Канадский бизнесмен Питер Мунк, основавший в Гонконге компанию «Саус Пасифик пропертиз», за небольшую плату арендовал на 99 лет несколько десятков гектаров почти у подножия знаменитых пирамид для создания туристского комплекса. Что для чиновников был кусок пустыни с его гравием, песком и камнями?! Египетская история молчала, зато явственно шелестели доллары, предложенные канадцем. Выждав время, Питер Мунк стал распродавать арендованную землю небольшими участками. Он верно рассчитал, что за возможность построить виллу с видом на пирамиды, за престижность места, за прекрасный воздух аравийские и другие нувориши не пожалеют денег. Не выкопав и метра канавы, не заложив ни одного фундамента, компания стала получать миллионы. Профессор истории Каирского университета Намат Фуад первой начала распутывать клубок грязных дел. Мунк оказался связанным и с египетским правительством, и с саудовской королевской семьей. О сделке стали писать газеты, начались дебаты в парламенте. Распродажа плато у пирамид прекратилась, но никто так и не был наказан.
Жизнь как бы повторила фантастический гротеск Гамаля аль-Гитани — его повесть «Воспоминание о прошедшем». С этой повести началось мое заочное, а затем и личное знакомство с писателем.

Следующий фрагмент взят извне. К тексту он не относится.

NT5044 (franciscozorrilla/melanie_screen_GEMs): Cofactor and Prosthetic Group Biosynthesis
Organism: an organism or community that the file does not name
69 reactions and 42 genes.
The model file names no subsystems; reactions are grouped by the subsystem or pathway that their identifiers have in BiGG, VMH, KEGG or MetaCyc.

1. 4-amino-4-deoxychorismate synthase, EC 2.6.1.85
   Chorismate + L-Glutamine → 4-amino-4-deoxychorismate + L-Glutamate  (cytosol)
   Genes: NC_017867_1_76

2. 4-aminobenzoate synthase, EC 4.1.3.38
   4-amino-4-deoxychorismate → 4-Aminobenzoate + H+ + Pyruvate  (cytosol)
   Genes: NC_017867_1_896

3. 1-deoxy-D-xylulose 5-phosphate synthase, EC 2.2.1.7
   Glyceraldehyde 3-phosphate + H+ + Pyruvate → CO2 + 1-deoxy-D-xylulose 5-phosphate  (cytosol)
   Genes: NC_017867_1_564

4. 1-deoxy-D-xylulose reductoisomerase, EC 1.1.1.267
   1-deoxy-D-xylulose 5-phosphate + H+ + Nicotinamide adenine dinucleotide phosphate - reduced → 2-C-methyl-D-erythritol 4-phosphate + Nicotinamide adenine dinucleotide phosphate  (cytosol)
   Genes: NC_017867_1_1208

5. 2-C-methyl-D-erythritol 4-phosphate cytidylyltransferase, EC 2.7.7.60
   2-C-methyl-D-erythritol 4-phosphate + CTP + H+ → 4-(cytidine 5'-diphospho)-2-C-methyl-D-erythritol + Diphosphate  (cytosol)
   Genes: NC_017867_1_319

6. 4-(cytidine 5'-diphospho)-2-C-methyl-D-erythritol kinase, EC 2.7.1.148
   4-(cytidine 5'-diphospho)-2-C-methyl-D-erythritol + ATP → 2-phospho-4-(cytidine 5'-diphospho)-2-C-methyl-D-erythritol + ADP + H+  (cytosol)
   Genes: NC_017867_1_1554

7. 2-C-methyl-D-erythritol 2,4-cyclodiphosphate synthase, EC 4.6.1.12
   2-phospho-4-(cytidine 5'-diphospho)-2-C-methyl-D-erythritol → 2-C-methyl-D-erythritol 2,4-cyclodiphosphate + CMP  (cytosol)
   Genes: NC_017867_1_950

8. 2C-methyl-D-erythritol 2,4 cyclodiphosphate dehydratase
   2-C-methyl-D-erythritol 2,4-cyclodiphosphate + Nicotinamide adenine dinucleotide - reduced → 1-hydroxy-2-methyl-2-(E)-butenyl 4-diphosphate + H2O + Nicotinamide adenine dinucleotide  (cytosol)
   Genes: NC_017867_1_1207

9. 1-hydroxy-2-methyl-2-(E)-butenyl 4-diphosphate reductase (dmpp), EC 1.17.1.2
   H+ + 1-hydroxy-2-methyl-2-(E)-butenyl 4-diphosphate + Nicotinamide adenine dinucleotide - reduced → Dimethylallyl diphosphate + H2O + Nicotinamide adenine dinucleotide  (cytosol)
   Genes: NC_017867_1_1120 or NC_017867_1_945

10. Dimethylallyltranstransferase, EC 2.5.1.1
   Dimethylallyl diphosphate + Isopentenyl diphosphate → Geranyl diphosphate + Diphosphate  (cytosol)
   Genes: NC_017867_1_1060

11. Geranyltranstransferase, EC 2.5.1.10
   Geranyl diphosphate + Isopentenyl diphosphate → Farnesyl diphosphate + Diphosphate  (cytosol)
   Genes: NC_017867_1_1060

12. Octaprenyl pyrophosphate synthase, EC 2.5.1.90
   Farnesyl diphosphate + 5 Isopentenyl diphosphate → All-trans-Octaprenyl diphosphate + 5 Diphosphate  (cytosol)
   Genes: NC_017867_1_1060

13. 1,4-dihydroxy-2-naphthoate octaprenyltransferase
   1,4-Dihydroxy-2-naphthoate + All-trans-Octaprenyl diphosphate → 2-Demethylmenaquinone 8 + CO2 + H+ + Diphosphate  (cytosol)
   Genes: NC_017867_1_425

14. Hydroxybenzoate octaprenyltransferase, EC 2.5.1.39
   4-Hydroxybenzoate + All-trans-Octaprenyl diphosphate → 3-Octaprenyl-4-hydroxybenzoate + Diphosphate  (cytosol)

15. Octaprenyl-hydroxybenzoate decarboxylase, EC 4.1.1.98
   3-Octaprenyl-4-hydroxybenzoate + H+ → 2-Octaprenylphenol + CO2  (cytosol)

16. 2-Octaprenylphenol hydroxylase
   2-Octaprenylphenol + 0.5 O2 → 2-Octaprenyl-6-hydroxyphenol  (cytosol)
   Genes: NC_017867_1_189

17. 1-hydroxy-2-methyl-2-(E)-butenyl 4-diphosphate reductase (ipdp), EC 1.17.1.2
   H+ + 1-hydroxy-2-methyl-2-(E)-butenyl 4-diphosphate + Nicotinamide adenine dinucleotide - reduced → H2O + Isopentenyl diphosphate + Nicotinamide adenine dinucleotide  (cytosol)
   Genes: NC_017867_1_1120 or NC_017867_1_945

18. Dihydrofolate synthase, EC 6.3.2.17
   ATP + Dihydropteroate + L-Glutamate → ADP + 7,8-Dihydrofolate + H+ + Phosphate  (cytosol)
   Genes: NC_017867_1_1126

19. Dihydrofolate reductase, EC 1.5.1.3
   7,8-Dihydrofolate + H+ + Nicotinamide adenine dinucleotide phosphate - reduced ⇌ Nicotinamide adenine dinucleotide phosphate + 5,6,7,8-Tetrahydrofolate  (cytosol)
   Genes: NC_017867_1_440

20. O-Phospho-4-hydroxy-L-threonine:2-oxoglutarate aminotransferase, EC 2.6.1.52
   L-Glutamate + 2-Oxo-3-hydroxy-4-phosphobutanoate ⇌ 2-Oxoglutarate + O-Phospho-4-hydroxy-L-threonine  (cytosol)
   Genes: NC_017867_1_434

21. 4-Hydroxy-L-threonine synthase, EC 4.2.3.1
   H2O + O-Phospho-4-hydroxy-L-threonine → 4-Hydroxy-L-threonine + Phosphate  (cytosol)
   Genes: NC_017867_1_708

22. 4-Hydroxy-L-threonine kinase, EC 2.7.1
   4-Hydroxy-L-threonine + ATP → ADP + H+ + O-Phospho-4-hydroxy-L-threonine  (cytosol)

23. S-adenosylmethione:2-demthylmenaquinole methyltransferase (menaquinone 8), EC 2.1.1.163
   2-Demethylmenaquinol 8 + S-Adenosyl-L-methionine → S-Adenosyl-L-homocysteine + H+ + Menaquinol 8  (cytosol)

24. Biotin synthase, EC 2.8.1.6
   Dethiobiotin + 2 Sulfur ⇌ Biotin + Hydrogen sulfide  (cytosol)

25. Chorismate pyruvate lyase, EC 4.1.3.40
   Chorismate → 4-Hydroxybenzoate + Pyruvate  (cytosol)

26. Erythrose 4-phosphate dehydrogenase, EC 1.2.1.72
   D-Erythrose 4-phosphate + H2O + Nicotinamide adenine dinucleotide ⇌ 4-Phospho-D-erythronate + 2 H+ + Nicotinamide adenine dinucleotide - reduced  (cytosol)

27. Erythronate 4-phosphate (4per) dehydrogenase, EC 1.1.1.290
   4-Phospho-D-erythronate + Nicotinamide adenine dinucleotide ⇌ H+ + Nicotinamide adenine dinucleotide - reduced + 2-Oxo-3-hydroxy-4-phosphobutanoate  (cytosol)
isohexadecanoyl-CDPdiacylglycerol-serine O-phosphatidyltransferase | L-Serine + CDP-1,2-diisohexadecanoylglycerol -> CMP + H+ + Diisohexadecanoylphosphatidylserine | cytosol | 2.7.8.8 | - | -
Taurodeoxycholate amidohydrolase | H2O + Taurodeoxycholate <-> Taurine + Deoxycholate | cytosol | 3.5.1.24 | - | -
ATP:D-fructose 6-phosphotransferase | ATP + D-Fructose -> ADP + D-fructose-6-phosphate | cytosol | 2.7.1.1, 2.7.1.4 | - | -
Pyrophosphate:D-fructose-6-phosphate 1-phosphotransferase | PPi + D-fructose-6-phosphate -> Phosphate + H+ + D-fructose-1,6-bisphosphate | cytosol | 2.7.1.90 | - | -
D-Glucose-6-phosphate ketol-isomerase | D-glucose-6-phosphate <-> D-fructose-6-phosphate | cytosol | 5.3.1.9 | - | -
D-Mannose-6-phosphate ketol-isomerase | D-mannose-6-phosphate <-> D-fructose-6-phosphate | cytosol | 5.3.1.8 | - | -
trans-1,2-dihydrobenzene-1,2-diol:NADP+ oxidoreductase | NADP + trans-1,2-Dihydrobenzene-1,2-diol -> NADPH + H+ + Catechol | cytosol | 1.3.1.20 | - | -
1L-myo-Inositol-1-phosphate lyase (isomerizing) | Inositol 1-phosphate <-> D-glucose-6-phosphate | cytosol | 5.5.1.4 | - | -
Glycerone phosphate phosphohydrolase (alkaline optimum) | H2O + Glycerone-phosphate -> Phosphate + H+ + Glycerone | cytosol | 3.1.3.1 | - | -
Dethiobiotin:sulfur sulfurtransferase | 2 S + Dethiobiotin -> BIOT + H2S | cytosol | 2.8.1.6 | - | -
Biotin:apo-[acetyl-CoA:carbondioxide ligase (ADP-forming)] ligase | ATP + H+ + BIOT + Apo-[acetyl-CoA carboxylase] -> PPi + AMP + Holo-[acetyl-CoA carboxylase] | cytosol | 6.3.4.15 | - | -
protein N6-(octanoyl)lysine:sulfur sulfurtransferase | 2 S-Adenosyl-L-methionine + 2 H2S + Protein N6-(octanoyl)lysine -> 2 L-Methionine + 2 5'-Deoxyadenosine + Protein N6-(lipoyl)lysine | cytosol | 2.8.1.8 | - | -
Formate acetyltransferase-glycine | S-Adenosyl-L-methionine + Dihydroflavodoxin + [Formate C-acetyltransferase]-glycine <-> L-Methionine + 5'-Deoxyadenosine + Flavodoxin semiquinone + [Formate C-acetyltransferase]-glycin-2-yl radical | cytosol | 1.97.1.4 | - | -
L-methionine:thioredoxin-disulfide S-oxidoreductase | H2O + L-Methionine + trdox <-> trdrd + L-Methionine (S)-S-oxide | cytosol | 1.8.4.11, 1.8.4.13 | - | -
cysteine synthase (Thiosulfate) | H2S2O3 + O-Acetyl-L-serine + trdrd -> Acetate + Sulfite + L-Cysteine + trdox | cytosol | 4.2.99.8, 2.5.1.47, 2.5.1.49 | - | -
peptide-L-methionine:thioredoxin-disulfide S-oxidoreductase | H2O + trdox + Peptide-L-methionine <-> trdrd + Peptide-L-methionine (S)-S-oxide | cytosol | 1.8.4.11 | - | -
2'-Deoxyribonucleoside diphosphate:oxidized-thioredoxin | trdrd + Ribonucleoside diphosphate -> H2O + 2'-Deoxyribonucleoside diphosphate + trdox | cytosol | 1.17.4.1 | - | -
peptide-methionine:thioredoxin-disulfide S-oxidoreductase | H2O + trdox + Peptide-L-methionine <-> trdrd + Peptide-L-methionine (R)-S-oxide | cytosol | 1.8.4.12 | - | -
2'-Deoxyribonucleoside triphosphate:oxydized-thioredoxin | Ribonucleoside triphosphate + trdrd -> H2O + 2'-Deoxyribonucleoside triphosphate + trdox | cytosol | 1.17.4.2 | - | -
S-(5-deoxy-D-ribos-5-yl)-L-homocysteine homocysteine-lyase | H2O + S-Ribosylhomocysteine -> D-Ribose + Homocysteine | cytosol | 4.4.1.21 | - | -
citrate hydro-lyase | Citrate <-> Isocitrate | cytosol | 4.2.1.3 | - | -
Lactose 6-phosphate galactohydrolase | H2O + Lactose-6-phosphate -> Phosphate + H+ + LACT | cytosol | 3.2.1.23 | - | -
Lactose galactohydrolase | H2O + LACT -> D-Glucose + Galactose | cytosol | 3.2.1.108, 3.2.1.23 | - | -
Amylomaltase (maltohexaose) | Maltose + Maltohexaose <-> D-Glucose + Maltoheptaose | cytosol | 2.4.1.25 | - | -
Glucokinase | ATP + D-Glucose -> ADP + beta-D-Glucose 6-phosphate | cytosol | 2.7.1.2 | - | -
beta-glucosidase (methyl-alpha-D-glucoside) | H2O + alpha-Methyl-D-glucoside <-> D-Glucose + Methanol | cytosol | 3.2.1.21 | - | -
beta-glucosidase | H2O + beta-Methylglucoside <-> D-Glucose + Methanol | cytosol | 3.2.1.21 | - | -
Protein-L-glutamate-O4-methyl-ester acylhydrolase | H2O + Protein glutamate methyl ester <-> H+ + Methanol + Protein glutamate | cytosol | 3.1.1.61 | - | -
S-Adenosyl-L-methionine:protein-L-glutamate O-methyltransferase | S-Adenosyl-L-methionine + Protein glutamate -> S-Adenosyl-homocysteine + Protein glutamate methyl ester | cytosol | 2.1.1.80 | - | -
S-Adenosyl-L-methionine:uroporphyrin-III C-methyltransferase | 2 S-Adenosyl-L-methionine + 2 H+ + Uroporphyrin III <-> 2 S-Adenosyl-homocysteine + Sirohydrochlorin | cytosol | 2.1.1.107 | - | -
uroporphyrinogen methyltransferase | 2 S-Adenosyl-L-methionine + UroporphyrinogenIII <-> 2 S-Adenosyl-homocysteine + 4 H+ + Sirohydrochlorin | cytosol | 2.1.1.107 | - | -
sirohydrochlorin ferrochelatase | Fe2+ + Sirohydrochlorin <-> 2 H+ + Siroheme | cytosol | - | - | -
aldose-1-epimerase | beta D-Galactose <-> Galactose | cytosol | 5.1.3.3 | - | -
3-Hydroxy-2-methylpropanoate:NAD+ oxidoreductase | NADH + H+ + 3-Oxo-2-methylpropanoate -> NAD + 3-Hydroxyisobutyrate | cytosol | 1.1.1.31, 1.1.1.35 | - | -
Pyrimidine-5'-nucleotide phosphoribo(deoxyribo)hydrolase | H2O + Pyrimidine 5'-nucleotide -> 3 H+ + ribose-5-phosphate + Pyrimidine | cytosol | 3.2.2.10 | - | -
D-Sedoheptulose-7-phosphate:thiamin diphosphate | TPP + Sedoheptulose7-phosphate <-> ribose-5-phosphate + 2-(1,2-Dihydroxyethyl)-TPP | cytosol | 2.2.1.1 | - | -
D-xylulose-5-phosphate:thiamin diphosphate | TPP + D-Xylulose5-phosphate <-> Glyceraldehyde3-phosphate + 2-(1,2-Dihydroxyethyl)-TPP | cytosol | 2.2.1.1, 2.2.1.3 | - | -
Purine nucleoside:orthophosphate ribosyltransferase | Phosphate + H+ + Nebularine <-> Purine + Ribose 1-phosphate | cytosol | 2.4.2.1 | - | -
Shikimate:NADP+ 5-oxidoreductase | NADPH + H+ + 5-Dehydroshikimate -> NADP + Shikimate | cytosol | 1.1.1.25 | - | -
5alpha-cholestan-3-one:NADP+ delta7-oxidoreductase | NADPH + H+ + Cholestenone -> NADP + 5alpha-Cholestan-3-one | cytosol | 1.3.1.22 | - | -
2-Acyl-sn-glycero-3-phosphocholine acylhydrolase | H2O + 3-Lysolecithin -> Carboxylic acid + H+ + Glycerophosphocholine | cytosol | 3.1.1.5 | - | -
dTDPglucose 4-epimerase | dTDPglucose <-> dTDP-galactose | cytosol | 5.1.3.2 | - | -
3'-Ribonucleotide phosphohydrolase | H2O + 3'-Ribonucleotide -> Phosphate + H+ + Ribonucleoside | cytosol | 3.1.3.6 | - | -
Nucleoside-2',3'-cyclic-phosphate 3'-nucleotidohydrolase | H2O + 2',3'-Cyclic nucleotide -> Nucleoside 3'-phosphate | cytosol | 3.1.4.16 | - | -
Galactosylglycerol galactohydrolase | H2O + Galactosylglycerol -> Glycerol + Galactose | cytosol | 3.2.1.23 | - | -
L-Glutaminyl-peptide gamma-gluramyltransferase (cyclizing) | H+ + L-Glutaminyl-peptide -> NH3 + 5-Oxoprolyl-peptide | cytosol | 2.3.2.5 | - | -
N-Acetylmuramoyl-Ala amidohydrolase | H2O + N-Acetylmuramoyl-Ala <-> L-Alanine + N-Acetyl-D-muramoate | cytosol | 3.5.1.28 | - | -
N-Acetylmuramoyl-Ala amidohydrolase | H2O + N-Acetylmuramoyl-Ala <-> L-Alanine + N-Acetylmuramate | cytosol | 3.5.1.28 | - | -
O-Succinylbenzoyl-CoA 1,4-dihydroxy-2-naphthoate-lyase | Succinylbenzoyl-CoA -> CoA + 1-4-Dihydroxy-2-naphthoate | cytosol | 4.1.3.36 | - | -
Trihexosylceramide N-acetylhexosaminohydrolase | H2O + Globoside -> N-Acetyl-D-chondrosamine + Trihexosylceramide | cytosol | 3.2.1.52 | - | -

Он подкупал искренностью без претензий, оригинальностью без оригинальничанья. Он уловил психологию «инфитаха», настроения «жирных котов», безумство распродажи, пиратство торгашей.
Ко времени публикации «Воспоминаний о прошедшем» имя Аль-Гитани уже стало известным в египетской и арабской литературе, несмотря на его относительную молодость: ему тогда было тридцать три года. Он принадлежал к кругу писателей-патриотов, которые с болью в сердце задавали вопрос: что означает для страны политический, курс Садата? От насеровской эпохи осталась высотная Асуанская плотина, заводы и фабрики, сооруженные при сотрудничестве с Советским Союзом. А что дало правление Садата?
Не только паразитизм прослойки нуворишей, но и их разрыв с национальными интересами и национальными традициями вызывал бурлящее недовольство и масс, и честной интеллигенции. Этот разрыв был не только социально-экономической и политической сутью новых компрадоров (как раз этот аспект зачастую ускользал от понимания масс), но означал и американизацию их быта, манеры поведения, взглядов, привычек. Нувориши, коррумпированные чиновники, купленная ими интеллигенция приобретали те черты, которые известны на Западе под словом «космополитизм», а здесь, на Ближнем Востоке, — под словом «левантизм».
Еще в XIX веке коммерческое вторжение Европы на Ближний Восток привело к появлению прослойки «левантийцев» (от слова Левант) — посредников, компрадоров, по происхождению греков, армян, евреев, палестинцев, сирийцев, «порой египтян. Дух нового левантизма означал, что местные нувориши — египтяне, общаясь с Западом, сдавали ему все национальные позиции в области культуры, обычаев, нравов. Они могли быть египтянами от волос до кончиков пальцев, их профили могли казаться скопированными с фресок фараоновских храмов, но тем опаснее были они для общества, тем лучше они пользовались национальной мимикрией, будучи, по сути дела, американцами, французами, западными немцами с египетскими лицами и паспортами.